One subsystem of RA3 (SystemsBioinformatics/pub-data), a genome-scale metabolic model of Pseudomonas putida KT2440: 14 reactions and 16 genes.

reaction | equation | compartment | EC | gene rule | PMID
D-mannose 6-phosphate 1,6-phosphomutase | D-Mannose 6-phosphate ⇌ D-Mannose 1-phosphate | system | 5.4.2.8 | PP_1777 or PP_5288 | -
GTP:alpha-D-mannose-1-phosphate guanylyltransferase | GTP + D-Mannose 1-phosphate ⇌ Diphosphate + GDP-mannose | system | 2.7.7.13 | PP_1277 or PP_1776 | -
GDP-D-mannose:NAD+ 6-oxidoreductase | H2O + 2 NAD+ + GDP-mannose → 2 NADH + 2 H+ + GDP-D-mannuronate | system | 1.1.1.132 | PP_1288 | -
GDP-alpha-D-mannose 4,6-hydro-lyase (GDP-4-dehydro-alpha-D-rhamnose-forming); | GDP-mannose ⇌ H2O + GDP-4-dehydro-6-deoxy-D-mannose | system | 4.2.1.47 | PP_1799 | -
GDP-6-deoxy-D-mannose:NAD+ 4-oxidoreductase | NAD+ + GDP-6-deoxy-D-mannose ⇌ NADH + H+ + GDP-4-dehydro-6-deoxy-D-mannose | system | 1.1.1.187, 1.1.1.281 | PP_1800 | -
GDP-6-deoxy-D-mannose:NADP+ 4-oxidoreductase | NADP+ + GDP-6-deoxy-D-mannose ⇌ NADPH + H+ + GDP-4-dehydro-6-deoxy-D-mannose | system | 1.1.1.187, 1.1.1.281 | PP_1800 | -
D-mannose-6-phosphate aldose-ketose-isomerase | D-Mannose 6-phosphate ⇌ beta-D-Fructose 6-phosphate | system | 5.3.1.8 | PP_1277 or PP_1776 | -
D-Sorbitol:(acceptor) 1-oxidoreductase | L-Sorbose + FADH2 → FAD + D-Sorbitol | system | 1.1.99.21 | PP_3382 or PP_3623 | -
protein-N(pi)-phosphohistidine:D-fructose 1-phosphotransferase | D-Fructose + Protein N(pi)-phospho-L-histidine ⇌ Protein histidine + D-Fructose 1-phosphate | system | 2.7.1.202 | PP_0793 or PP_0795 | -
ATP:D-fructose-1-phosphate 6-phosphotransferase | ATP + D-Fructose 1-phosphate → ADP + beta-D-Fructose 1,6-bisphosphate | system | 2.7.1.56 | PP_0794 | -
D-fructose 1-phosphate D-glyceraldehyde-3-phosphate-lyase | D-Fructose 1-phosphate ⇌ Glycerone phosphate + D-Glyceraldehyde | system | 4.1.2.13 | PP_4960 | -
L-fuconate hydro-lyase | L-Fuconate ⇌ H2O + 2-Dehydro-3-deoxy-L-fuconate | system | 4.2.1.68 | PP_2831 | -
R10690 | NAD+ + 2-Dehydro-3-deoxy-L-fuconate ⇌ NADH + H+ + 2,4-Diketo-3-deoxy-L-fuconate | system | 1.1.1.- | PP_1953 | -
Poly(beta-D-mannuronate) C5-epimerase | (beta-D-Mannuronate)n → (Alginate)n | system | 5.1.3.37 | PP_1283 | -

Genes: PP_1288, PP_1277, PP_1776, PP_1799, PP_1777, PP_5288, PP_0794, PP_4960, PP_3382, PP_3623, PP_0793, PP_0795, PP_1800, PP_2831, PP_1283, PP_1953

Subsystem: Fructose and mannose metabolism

======

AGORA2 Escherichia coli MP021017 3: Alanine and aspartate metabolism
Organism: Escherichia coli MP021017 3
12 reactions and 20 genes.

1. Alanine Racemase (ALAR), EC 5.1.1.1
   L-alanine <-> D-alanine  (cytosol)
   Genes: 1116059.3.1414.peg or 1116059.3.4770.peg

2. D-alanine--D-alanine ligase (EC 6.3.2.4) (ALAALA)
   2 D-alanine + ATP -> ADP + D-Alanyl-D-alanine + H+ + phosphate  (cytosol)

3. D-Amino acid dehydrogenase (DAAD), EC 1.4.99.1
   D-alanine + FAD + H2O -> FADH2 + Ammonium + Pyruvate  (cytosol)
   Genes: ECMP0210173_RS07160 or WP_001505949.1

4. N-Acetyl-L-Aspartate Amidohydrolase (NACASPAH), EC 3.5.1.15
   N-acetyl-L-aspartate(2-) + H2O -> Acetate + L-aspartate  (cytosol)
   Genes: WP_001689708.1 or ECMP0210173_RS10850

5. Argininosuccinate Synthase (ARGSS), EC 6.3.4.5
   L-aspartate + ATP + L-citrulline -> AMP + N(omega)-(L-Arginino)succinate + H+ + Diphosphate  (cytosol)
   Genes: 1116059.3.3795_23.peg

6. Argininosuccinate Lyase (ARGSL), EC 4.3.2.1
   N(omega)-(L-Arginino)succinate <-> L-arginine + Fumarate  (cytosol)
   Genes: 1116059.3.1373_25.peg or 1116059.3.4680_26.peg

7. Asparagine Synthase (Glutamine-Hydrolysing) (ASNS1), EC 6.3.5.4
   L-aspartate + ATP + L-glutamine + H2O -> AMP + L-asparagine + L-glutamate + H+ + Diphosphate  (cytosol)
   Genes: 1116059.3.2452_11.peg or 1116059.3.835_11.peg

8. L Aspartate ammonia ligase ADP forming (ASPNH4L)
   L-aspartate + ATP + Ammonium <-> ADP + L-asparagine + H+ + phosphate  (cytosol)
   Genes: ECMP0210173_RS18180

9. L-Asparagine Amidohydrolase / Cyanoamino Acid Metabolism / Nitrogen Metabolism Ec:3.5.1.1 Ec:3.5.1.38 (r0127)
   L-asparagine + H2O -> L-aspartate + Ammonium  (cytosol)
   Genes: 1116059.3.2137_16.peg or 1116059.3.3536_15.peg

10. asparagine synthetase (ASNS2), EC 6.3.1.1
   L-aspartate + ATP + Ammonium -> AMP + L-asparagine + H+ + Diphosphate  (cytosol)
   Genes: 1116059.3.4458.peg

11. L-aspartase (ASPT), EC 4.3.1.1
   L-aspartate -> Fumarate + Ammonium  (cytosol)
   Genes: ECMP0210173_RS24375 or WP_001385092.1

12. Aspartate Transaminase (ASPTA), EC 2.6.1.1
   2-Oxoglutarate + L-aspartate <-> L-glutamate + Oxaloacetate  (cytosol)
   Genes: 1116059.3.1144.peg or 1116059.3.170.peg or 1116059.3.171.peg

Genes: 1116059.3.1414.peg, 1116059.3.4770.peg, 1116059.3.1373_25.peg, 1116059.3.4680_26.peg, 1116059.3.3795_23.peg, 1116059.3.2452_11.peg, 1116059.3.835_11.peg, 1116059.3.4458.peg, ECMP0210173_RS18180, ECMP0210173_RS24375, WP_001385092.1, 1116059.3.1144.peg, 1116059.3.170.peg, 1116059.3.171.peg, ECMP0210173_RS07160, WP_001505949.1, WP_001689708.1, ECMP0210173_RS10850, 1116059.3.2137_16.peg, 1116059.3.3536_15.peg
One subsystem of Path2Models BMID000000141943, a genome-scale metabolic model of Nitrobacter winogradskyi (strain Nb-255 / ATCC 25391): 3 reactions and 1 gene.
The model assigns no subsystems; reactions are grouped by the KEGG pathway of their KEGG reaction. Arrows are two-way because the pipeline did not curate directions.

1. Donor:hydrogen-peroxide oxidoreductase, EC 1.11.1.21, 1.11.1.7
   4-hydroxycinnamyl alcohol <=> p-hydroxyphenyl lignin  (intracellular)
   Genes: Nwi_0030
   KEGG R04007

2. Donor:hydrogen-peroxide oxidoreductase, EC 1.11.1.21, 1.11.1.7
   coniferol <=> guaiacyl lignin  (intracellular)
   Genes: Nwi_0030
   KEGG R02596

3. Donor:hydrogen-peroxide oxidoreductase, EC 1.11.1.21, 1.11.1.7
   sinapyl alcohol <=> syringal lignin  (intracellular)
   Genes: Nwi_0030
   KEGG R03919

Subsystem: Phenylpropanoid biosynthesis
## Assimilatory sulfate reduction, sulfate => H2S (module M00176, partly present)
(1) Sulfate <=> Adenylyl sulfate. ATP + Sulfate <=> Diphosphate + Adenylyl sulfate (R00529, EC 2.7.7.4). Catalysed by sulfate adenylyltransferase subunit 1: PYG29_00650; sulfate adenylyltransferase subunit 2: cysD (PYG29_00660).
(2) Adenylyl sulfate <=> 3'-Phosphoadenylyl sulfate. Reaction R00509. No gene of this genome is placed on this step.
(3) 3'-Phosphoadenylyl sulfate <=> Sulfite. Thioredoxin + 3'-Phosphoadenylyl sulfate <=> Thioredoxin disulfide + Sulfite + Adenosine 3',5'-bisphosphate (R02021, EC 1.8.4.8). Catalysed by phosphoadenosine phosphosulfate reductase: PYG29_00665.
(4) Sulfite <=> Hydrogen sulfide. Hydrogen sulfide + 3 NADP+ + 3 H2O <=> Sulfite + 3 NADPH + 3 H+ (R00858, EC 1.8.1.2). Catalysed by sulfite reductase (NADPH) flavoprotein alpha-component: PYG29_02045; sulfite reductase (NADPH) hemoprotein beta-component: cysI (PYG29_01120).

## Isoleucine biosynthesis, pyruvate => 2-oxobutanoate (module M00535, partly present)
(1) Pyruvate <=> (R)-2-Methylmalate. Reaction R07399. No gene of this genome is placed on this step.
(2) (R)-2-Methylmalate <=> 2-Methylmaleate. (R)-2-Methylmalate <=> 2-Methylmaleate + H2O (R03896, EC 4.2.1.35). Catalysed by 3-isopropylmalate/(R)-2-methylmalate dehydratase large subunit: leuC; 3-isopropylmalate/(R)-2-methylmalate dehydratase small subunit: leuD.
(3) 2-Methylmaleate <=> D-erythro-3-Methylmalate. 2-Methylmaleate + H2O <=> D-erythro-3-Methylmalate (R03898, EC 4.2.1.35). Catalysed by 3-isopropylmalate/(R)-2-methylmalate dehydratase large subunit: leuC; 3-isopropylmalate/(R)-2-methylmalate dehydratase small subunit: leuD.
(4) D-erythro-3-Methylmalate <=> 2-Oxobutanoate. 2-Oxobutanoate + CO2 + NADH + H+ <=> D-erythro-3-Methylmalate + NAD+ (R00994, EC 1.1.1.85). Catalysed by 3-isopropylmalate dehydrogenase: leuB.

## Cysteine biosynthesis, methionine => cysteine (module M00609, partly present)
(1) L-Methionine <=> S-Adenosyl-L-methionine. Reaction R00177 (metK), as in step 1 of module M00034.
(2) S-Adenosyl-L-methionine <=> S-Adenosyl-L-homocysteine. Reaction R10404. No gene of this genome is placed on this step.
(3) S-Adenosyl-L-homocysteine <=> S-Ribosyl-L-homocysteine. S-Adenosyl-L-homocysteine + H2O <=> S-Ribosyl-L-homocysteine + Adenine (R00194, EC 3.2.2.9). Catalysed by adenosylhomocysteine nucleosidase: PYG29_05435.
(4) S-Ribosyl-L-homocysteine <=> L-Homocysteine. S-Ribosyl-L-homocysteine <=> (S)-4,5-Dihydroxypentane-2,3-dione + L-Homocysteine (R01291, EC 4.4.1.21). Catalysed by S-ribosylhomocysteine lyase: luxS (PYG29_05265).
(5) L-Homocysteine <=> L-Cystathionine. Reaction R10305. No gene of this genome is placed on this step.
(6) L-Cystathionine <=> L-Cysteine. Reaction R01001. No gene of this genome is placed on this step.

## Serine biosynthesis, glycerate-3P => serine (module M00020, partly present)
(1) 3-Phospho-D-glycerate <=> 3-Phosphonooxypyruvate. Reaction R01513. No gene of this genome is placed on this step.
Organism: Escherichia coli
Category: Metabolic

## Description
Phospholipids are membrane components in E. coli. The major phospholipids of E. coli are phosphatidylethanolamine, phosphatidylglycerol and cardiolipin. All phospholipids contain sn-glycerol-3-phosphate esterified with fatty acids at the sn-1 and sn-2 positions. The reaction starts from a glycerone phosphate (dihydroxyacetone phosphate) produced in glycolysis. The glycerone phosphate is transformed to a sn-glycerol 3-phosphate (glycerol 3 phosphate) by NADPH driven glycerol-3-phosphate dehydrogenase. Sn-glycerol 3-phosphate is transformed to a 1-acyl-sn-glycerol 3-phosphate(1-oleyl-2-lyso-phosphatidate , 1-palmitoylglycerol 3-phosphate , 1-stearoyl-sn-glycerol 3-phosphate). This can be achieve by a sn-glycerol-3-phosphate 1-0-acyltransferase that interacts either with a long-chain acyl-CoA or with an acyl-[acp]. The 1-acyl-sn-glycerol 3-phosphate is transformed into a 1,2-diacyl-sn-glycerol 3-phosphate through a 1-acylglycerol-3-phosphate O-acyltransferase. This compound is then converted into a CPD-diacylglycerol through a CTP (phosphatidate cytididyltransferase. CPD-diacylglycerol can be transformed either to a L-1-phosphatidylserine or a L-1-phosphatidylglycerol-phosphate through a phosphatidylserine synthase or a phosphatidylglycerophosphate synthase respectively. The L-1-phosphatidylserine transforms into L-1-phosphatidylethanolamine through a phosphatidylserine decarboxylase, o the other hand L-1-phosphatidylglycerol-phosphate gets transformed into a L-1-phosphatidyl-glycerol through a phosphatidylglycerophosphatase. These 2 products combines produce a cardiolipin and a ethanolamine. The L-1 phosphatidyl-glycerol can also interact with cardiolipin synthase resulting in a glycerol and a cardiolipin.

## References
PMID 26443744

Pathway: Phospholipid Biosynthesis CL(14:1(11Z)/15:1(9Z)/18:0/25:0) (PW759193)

======

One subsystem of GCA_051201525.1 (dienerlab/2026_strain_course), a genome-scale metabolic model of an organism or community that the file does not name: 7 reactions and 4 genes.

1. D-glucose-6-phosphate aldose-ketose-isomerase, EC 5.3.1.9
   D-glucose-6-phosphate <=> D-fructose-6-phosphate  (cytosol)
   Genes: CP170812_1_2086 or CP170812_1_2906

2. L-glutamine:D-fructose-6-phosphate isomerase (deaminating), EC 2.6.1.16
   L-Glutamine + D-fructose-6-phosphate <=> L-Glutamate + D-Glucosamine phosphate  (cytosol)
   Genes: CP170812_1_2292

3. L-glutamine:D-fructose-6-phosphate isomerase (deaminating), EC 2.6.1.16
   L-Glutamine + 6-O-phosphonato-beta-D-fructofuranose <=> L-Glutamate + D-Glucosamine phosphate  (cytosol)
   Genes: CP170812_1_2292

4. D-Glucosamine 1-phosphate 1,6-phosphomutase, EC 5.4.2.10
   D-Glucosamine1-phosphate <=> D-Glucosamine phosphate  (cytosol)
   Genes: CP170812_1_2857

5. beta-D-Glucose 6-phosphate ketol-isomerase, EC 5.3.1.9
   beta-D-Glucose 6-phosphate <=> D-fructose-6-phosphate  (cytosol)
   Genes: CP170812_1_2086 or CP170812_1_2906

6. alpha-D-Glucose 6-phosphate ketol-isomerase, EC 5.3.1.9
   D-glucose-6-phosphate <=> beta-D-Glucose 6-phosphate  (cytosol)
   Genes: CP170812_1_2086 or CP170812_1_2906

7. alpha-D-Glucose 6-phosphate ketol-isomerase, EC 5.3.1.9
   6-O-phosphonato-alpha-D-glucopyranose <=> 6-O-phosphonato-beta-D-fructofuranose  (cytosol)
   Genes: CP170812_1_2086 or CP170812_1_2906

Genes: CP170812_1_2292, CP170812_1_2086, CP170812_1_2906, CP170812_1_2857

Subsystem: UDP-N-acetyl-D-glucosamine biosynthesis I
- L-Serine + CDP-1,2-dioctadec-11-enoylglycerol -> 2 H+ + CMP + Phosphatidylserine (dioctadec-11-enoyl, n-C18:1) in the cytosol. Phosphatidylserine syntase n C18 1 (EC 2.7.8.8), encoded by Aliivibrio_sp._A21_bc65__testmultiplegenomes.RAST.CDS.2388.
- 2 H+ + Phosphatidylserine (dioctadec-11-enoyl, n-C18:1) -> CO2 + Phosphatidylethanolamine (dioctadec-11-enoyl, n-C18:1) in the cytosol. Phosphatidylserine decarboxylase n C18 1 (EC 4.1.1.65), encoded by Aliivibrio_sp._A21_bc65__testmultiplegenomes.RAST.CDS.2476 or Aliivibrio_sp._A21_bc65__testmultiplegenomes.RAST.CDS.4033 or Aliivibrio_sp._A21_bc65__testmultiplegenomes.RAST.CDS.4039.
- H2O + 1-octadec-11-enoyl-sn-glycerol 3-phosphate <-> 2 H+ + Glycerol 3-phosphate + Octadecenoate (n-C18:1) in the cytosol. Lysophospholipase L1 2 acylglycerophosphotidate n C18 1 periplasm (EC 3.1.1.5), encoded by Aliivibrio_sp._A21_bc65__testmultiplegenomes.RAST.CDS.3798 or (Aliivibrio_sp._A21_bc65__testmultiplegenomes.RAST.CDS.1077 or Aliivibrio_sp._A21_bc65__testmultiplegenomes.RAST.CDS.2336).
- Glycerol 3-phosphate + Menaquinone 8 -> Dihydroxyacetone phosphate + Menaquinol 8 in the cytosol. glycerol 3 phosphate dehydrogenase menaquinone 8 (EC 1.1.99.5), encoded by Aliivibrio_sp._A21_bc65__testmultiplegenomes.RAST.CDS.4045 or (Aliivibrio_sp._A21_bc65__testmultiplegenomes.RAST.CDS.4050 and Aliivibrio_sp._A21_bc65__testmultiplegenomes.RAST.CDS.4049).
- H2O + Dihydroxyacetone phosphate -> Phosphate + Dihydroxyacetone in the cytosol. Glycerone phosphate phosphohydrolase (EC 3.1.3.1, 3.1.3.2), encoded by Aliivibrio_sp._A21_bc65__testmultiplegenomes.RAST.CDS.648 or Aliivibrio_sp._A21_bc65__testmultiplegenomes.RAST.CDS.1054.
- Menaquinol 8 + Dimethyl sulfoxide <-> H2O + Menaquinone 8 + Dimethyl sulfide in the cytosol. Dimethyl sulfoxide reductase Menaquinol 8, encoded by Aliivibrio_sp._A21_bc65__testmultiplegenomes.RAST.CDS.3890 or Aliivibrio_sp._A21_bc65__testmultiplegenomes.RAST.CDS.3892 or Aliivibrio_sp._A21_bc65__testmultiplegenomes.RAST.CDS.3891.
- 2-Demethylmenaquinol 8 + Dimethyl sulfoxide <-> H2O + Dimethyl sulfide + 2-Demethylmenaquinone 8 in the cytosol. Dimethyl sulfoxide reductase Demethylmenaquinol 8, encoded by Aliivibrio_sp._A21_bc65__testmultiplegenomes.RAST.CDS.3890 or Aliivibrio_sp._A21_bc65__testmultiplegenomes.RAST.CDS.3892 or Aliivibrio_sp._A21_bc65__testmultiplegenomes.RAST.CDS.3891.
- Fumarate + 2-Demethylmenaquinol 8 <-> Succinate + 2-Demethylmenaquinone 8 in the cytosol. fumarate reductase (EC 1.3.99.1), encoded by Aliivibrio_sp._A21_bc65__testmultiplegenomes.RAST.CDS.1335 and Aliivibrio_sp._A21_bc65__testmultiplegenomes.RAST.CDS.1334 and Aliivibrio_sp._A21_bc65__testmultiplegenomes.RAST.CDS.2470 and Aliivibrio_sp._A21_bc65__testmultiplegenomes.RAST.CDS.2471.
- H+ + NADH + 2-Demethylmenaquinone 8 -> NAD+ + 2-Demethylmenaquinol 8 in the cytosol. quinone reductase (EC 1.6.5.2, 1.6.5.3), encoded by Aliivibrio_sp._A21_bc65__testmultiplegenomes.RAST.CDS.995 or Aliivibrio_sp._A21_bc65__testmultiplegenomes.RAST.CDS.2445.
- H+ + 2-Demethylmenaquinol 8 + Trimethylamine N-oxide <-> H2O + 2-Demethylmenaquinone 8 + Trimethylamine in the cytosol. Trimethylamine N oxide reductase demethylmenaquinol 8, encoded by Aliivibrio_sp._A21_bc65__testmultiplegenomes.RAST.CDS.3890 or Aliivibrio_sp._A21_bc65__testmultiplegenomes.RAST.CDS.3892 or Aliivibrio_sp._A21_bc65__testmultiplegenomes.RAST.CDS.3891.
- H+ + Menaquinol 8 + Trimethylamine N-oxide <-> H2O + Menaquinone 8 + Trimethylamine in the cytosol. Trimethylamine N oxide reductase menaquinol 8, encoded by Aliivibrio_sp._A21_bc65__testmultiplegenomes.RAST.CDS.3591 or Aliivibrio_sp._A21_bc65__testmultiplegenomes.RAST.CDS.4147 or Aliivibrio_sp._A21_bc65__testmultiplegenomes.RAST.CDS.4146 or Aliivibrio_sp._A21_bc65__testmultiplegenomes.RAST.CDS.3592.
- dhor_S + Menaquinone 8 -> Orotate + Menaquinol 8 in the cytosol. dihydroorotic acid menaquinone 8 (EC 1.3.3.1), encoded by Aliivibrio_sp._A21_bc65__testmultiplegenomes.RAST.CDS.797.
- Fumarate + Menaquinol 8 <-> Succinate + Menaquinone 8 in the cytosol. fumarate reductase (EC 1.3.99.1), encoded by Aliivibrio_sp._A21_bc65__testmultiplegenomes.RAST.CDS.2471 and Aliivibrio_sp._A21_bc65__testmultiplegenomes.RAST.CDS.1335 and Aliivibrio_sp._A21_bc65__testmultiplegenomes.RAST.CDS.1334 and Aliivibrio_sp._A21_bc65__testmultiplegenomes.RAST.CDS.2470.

======

--- TASK TO COMPLETE ---
Everything from the line containing "L-Glutamine + D-fructose-6-phosphate" through the line containing "3. L-glutamine:D-fructose-6-phosphate isomerase" in the material above should be retyped exactly, both ends included, and nothing more.

--- RESPONSE BELOW ---
   L-Glutamine + D-fructose-6-phosphate <=> L-Glutamate + D-Glucosamine phosphate  (cytosol)
   Genes: CP170812_1_2292

3. L-glutamine:D-fructose-6-phosphate isomerase (deaminating), EC 2.6.1.16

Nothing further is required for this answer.